_Problem to work on_
Restate verbatim the span of lines below between the line with "- WS51_25340: fimbrial protein [K07347]" and the line with "- WS51_09600: histidine", including those two lines, and only that span.

(Source data)
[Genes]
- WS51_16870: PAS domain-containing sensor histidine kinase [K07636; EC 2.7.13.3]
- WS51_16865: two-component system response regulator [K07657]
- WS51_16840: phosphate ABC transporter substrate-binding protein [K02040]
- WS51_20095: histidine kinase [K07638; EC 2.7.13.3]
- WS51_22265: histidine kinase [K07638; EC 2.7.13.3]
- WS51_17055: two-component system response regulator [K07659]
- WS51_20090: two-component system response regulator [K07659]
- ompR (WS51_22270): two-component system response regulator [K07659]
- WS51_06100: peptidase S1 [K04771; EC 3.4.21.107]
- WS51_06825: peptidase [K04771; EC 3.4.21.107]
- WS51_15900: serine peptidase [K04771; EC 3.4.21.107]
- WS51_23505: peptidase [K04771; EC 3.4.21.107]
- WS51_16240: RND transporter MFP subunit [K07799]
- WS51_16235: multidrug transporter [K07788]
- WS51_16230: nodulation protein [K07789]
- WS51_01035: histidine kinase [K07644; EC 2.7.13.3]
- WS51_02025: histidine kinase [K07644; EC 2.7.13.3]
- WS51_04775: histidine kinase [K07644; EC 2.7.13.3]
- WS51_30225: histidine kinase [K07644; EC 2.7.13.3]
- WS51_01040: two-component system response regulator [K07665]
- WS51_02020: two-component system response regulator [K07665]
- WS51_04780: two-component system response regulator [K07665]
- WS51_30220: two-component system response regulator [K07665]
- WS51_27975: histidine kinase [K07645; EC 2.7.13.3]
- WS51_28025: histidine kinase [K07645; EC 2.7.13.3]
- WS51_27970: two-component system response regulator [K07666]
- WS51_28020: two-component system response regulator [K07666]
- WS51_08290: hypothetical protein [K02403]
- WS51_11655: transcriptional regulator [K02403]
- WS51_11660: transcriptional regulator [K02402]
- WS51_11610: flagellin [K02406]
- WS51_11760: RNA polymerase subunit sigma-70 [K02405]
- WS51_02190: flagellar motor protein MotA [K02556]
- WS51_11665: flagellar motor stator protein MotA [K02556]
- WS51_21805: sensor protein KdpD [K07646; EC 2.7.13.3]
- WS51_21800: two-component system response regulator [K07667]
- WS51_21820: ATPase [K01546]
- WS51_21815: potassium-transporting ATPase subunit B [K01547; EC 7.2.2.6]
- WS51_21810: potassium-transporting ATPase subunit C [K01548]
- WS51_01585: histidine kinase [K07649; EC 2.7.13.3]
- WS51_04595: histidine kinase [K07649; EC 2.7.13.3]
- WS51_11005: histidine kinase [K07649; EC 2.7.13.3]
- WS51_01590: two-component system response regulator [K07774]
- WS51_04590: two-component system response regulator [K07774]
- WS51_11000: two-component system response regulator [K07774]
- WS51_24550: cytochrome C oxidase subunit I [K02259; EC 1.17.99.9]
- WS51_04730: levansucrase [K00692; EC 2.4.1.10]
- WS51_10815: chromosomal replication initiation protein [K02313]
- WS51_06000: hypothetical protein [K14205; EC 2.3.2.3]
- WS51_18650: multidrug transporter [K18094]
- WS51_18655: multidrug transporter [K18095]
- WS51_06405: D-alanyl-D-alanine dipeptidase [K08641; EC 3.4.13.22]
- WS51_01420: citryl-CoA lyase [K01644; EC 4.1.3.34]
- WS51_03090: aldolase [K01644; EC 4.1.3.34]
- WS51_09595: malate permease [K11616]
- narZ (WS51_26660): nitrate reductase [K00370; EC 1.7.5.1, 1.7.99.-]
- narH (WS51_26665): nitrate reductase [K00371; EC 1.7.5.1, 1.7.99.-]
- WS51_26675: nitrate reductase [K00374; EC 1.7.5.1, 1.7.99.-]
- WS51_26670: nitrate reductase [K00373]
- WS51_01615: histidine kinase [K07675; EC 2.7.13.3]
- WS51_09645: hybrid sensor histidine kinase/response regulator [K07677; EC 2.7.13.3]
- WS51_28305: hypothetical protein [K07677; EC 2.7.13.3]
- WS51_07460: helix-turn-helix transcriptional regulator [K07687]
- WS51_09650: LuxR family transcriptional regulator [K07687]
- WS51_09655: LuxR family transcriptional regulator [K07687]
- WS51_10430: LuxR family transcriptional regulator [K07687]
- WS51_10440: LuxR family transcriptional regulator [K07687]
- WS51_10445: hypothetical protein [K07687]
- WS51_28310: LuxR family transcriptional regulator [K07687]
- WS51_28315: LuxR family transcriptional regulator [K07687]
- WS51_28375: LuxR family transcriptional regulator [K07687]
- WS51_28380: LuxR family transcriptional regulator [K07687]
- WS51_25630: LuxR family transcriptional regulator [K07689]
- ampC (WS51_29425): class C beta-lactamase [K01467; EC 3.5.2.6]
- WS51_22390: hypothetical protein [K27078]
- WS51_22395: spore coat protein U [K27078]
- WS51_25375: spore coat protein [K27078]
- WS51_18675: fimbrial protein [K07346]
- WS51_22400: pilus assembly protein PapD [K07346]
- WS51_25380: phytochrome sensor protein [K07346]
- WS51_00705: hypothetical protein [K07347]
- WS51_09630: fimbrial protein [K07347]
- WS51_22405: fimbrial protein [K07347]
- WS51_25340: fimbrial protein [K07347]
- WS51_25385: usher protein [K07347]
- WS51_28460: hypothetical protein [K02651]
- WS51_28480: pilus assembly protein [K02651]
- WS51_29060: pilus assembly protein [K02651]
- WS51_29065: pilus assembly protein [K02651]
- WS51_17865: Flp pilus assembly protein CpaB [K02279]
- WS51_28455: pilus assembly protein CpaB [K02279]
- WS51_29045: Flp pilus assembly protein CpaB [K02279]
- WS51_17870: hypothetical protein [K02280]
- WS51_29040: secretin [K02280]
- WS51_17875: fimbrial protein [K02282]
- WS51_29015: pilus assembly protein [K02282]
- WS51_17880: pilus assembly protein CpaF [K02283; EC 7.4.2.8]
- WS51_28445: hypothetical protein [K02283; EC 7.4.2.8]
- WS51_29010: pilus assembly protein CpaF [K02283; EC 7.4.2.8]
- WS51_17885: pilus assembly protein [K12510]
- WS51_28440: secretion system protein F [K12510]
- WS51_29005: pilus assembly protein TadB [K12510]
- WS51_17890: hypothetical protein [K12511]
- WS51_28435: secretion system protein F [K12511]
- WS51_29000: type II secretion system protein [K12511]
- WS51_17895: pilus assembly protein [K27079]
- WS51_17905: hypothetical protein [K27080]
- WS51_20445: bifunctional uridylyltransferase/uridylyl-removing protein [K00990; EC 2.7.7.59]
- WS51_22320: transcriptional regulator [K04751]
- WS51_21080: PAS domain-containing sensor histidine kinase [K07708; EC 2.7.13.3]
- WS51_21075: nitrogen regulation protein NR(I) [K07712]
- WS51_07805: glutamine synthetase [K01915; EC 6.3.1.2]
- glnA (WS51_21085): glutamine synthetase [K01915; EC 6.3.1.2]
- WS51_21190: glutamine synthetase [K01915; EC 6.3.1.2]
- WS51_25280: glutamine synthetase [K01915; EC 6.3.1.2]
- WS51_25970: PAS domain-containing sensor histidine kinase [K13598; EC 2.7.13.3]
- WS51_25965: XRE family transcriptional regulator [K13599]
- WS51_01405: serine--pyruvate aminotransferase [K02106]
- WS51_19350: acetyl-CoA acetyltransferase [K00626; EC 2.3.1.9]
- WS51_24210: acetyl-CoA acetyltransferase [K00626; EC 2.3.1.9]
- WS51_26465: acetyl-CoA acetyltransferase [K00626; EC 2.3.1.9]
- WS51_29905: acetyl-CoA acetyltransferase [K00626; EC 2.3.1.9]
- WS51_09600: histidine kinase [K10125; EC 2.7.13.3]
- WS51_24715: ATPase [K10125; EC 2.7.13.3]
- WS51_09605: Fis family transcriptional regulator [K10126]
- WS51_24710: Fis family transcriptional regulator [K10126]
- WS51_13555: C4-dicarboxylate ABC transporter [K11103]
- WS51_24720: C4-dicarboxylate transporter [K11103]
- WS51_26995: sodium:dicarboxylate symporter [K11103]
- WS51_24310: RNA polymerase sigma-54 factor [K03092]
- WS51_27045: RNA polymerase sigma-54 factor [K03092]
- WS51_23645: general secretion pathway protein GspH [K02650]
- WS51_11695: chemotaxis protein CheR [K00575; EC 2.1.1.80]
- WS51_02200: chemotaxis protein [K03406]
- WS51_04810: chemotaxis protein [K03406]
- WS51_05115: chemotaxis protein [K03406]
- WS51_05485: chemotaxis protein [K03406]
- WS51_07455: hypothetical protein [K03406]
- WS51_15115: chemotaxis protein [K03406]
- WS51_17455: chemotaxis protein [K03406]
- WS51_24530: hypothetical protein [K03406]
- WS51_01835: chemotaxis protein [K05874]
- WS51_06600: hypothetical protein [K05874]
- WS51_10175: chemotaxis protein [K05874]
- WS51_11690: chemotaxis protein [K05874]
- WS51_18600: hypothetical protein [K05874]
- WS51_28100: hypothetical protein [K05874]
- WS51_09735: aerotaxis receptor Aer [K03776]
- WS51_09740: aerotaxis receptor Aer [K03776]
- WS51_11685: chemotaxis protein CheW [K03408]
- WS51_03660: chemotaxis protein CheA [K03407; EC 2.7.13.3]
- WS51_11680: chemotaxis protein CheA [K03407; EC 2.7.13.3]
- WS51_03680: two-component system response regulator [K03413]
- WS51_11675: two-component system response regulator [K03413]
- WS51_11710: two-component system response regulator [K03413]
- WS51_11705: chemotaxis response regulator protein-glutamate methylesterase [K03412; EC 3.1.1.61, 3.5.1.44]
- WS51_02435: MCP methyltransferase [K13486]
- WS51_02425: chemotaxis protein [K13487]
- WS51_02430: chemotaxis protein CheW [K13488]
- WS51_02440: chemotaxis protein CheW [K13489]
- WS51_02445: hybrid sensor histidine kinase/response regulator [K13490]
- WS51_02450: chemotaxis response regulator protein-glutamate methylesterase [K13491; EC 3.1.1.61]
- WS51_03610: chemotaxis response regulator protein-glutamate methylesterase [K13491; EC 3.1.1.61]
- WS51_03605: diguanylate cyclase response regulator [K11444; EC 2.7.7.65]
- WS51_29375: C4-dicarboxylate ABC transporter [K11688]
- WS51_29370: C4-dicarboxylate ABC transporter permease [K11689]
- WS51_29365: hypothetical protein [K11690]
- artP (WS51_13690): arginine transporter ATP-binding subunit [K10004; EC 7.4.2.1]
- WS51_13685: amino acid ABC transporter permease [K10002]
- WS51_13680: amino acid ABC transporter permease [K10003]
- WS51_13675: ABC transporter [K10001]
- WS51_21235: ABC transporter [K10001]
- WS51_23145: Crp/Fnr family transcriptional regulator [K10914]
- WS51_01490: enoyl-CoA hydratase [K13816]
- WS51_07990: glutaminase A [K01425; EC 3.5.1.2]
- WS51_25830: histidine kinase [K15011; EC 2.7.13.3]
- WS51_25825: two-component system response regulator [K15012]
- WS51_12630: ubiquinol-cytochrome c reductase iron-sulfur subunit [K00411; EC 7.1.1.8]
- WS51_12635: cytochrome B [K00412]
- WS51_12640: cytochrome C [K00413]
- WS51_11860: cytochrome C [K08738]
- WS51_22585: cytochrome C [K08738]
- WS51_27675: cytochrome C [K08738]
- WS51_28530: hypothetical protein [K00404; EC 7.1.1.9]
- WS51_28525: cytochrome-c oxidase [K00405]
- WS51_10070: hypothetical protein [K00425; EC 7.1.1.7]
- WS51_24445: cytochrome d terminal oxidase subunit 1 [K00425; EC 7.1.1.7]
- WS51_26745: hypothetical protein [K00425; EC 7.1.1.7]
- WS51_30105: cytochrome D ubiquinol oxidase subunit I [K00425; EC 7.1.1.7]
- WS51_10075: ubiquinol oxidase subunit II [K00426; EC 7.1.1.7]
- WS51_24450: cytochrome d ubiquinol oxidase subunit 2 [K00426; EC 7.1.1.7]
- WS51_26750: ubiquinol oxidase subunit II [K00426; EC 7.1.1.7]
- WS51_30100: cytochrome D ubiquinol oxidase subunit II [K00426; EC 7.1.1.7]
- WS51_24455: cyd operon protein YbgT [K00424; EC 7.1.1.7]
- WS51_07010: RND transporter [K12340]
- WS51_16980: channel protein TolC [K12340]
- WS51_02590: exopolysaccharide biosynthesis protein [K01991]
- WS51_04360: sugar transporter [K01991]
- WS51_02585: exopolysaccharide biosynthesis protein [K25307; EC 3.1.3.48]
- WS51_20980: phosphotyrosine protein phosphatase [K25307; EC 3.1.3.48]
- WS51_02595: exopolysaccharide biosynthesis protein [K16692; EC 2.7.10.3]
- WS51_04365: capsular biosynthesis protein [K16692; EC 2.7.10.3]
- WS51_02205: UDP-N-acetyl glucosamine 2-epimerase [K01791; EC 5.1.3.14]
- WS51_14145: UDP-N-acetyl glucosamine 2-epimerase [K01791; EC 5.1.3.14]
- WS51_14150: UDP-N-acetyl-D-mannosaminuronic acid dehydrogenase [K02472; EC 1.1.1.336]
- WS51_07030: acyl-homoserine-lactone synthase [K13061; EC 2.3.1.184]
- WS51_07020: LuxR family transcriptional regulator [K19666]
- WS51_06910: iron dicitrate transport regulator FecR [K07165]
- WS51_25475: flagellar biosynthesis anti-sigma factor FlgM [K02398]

_Task solution_
- WS51_25340: fimbrial protein [K07347]
- WS51_25385: usher protein [K07347]
- WS51_28460: hypothetical protein [K02651]
- WS51_28480: pilus assembly protein [K02651]
- WS51_29060: pilus assembly protein [K02651]
- WS51_29065: pilus assembly protein [K02651]
- WS51_17865: Flp pilus assembly protein CpaB [K02279]
- WS51_28455: pilus assembly protein CpaB [K02279]
- WS51_29045: Flp pilus assembly protein CpaB [K02279]
- WS51_17870: hypothetical protein [K02280]
- WS51_29040: secretin [K02280]
- WS51_17875: fimbrial protein [K02282]
- WS51_29015: pilus assembly protein [K02282]
- WS51_17880: pilus assembly protein CpaF [K02283; EC 7.4.2.8]
- WS51_28445: hypothetical protein [K02283; EC 7.4.2.8]
- WS51_29010: pilus assembly protein CpaF [K02283; EC 7.4.2.8]
- WS51_17885: pilus assembly protein [K12510]
- WS51_28440: secretion system protein F [K12510]
- WS51_29005: pilus assembly protein TadB [K12510]
- WS51_17890: hypothetical protein [K12511]
- WS51_28435: secretion system protein F [K12511]
- WS51_29000: type II secretion system protein [K12511]
- WS51_17895: pilus assembly protein [K27079]
- WS51_17905: hypothetical protein [K27080]
- WS51_20445: bifunctional uridylyltransferase/uridylyl-removing protein [K00990; EC 2.7.7.59]
- WS51_22320: transcriptional regulator [K04751]
- WS51_21080: PAS domain-containing sensor histidine kinase [K07708; EC 2.7.13.3]
- WS51_21075: nitrogen regulation protein NR(I) [K07712]
- WS51_07805: glutamine synthetase [K01915; EC 6.3.1.2]
- glnA (WS51_21085): glutamine synthetase [K01915; EC 6.3.1.2]
- WS51_21190: glutamine synthetase [K01915; EC 6.3.1.2]
- WS51_25280: glutamine synthetase [K01915; EC 6.3.1.2]
- WS51_25970: PAS domain-containing sensor histidine kinase [K13598; EC 2.7.13.3]
- WS51_25965: XRE family transcriptional regulator [K13599]
- WS51_01405: serine--pyruvate aminotransferase [K02106]
- WS51_19350: acetyl-CoA acetyltransferase [K00626; EC 2.3.1.9]
- WS51_24210: acetyl-CoA acetyltransferase [K00626; EC 2.3.1.9]
- WS51_26465: acetyl-CoA acetyltransferase [K00626; EC 2.3.1.9]
- WS51_29905: acetyl-CoA acetyltransferase [K00626; EC 2.3.1.9]
- WS51_09600: histidine kinase [K10125; EC 2.7.13.3]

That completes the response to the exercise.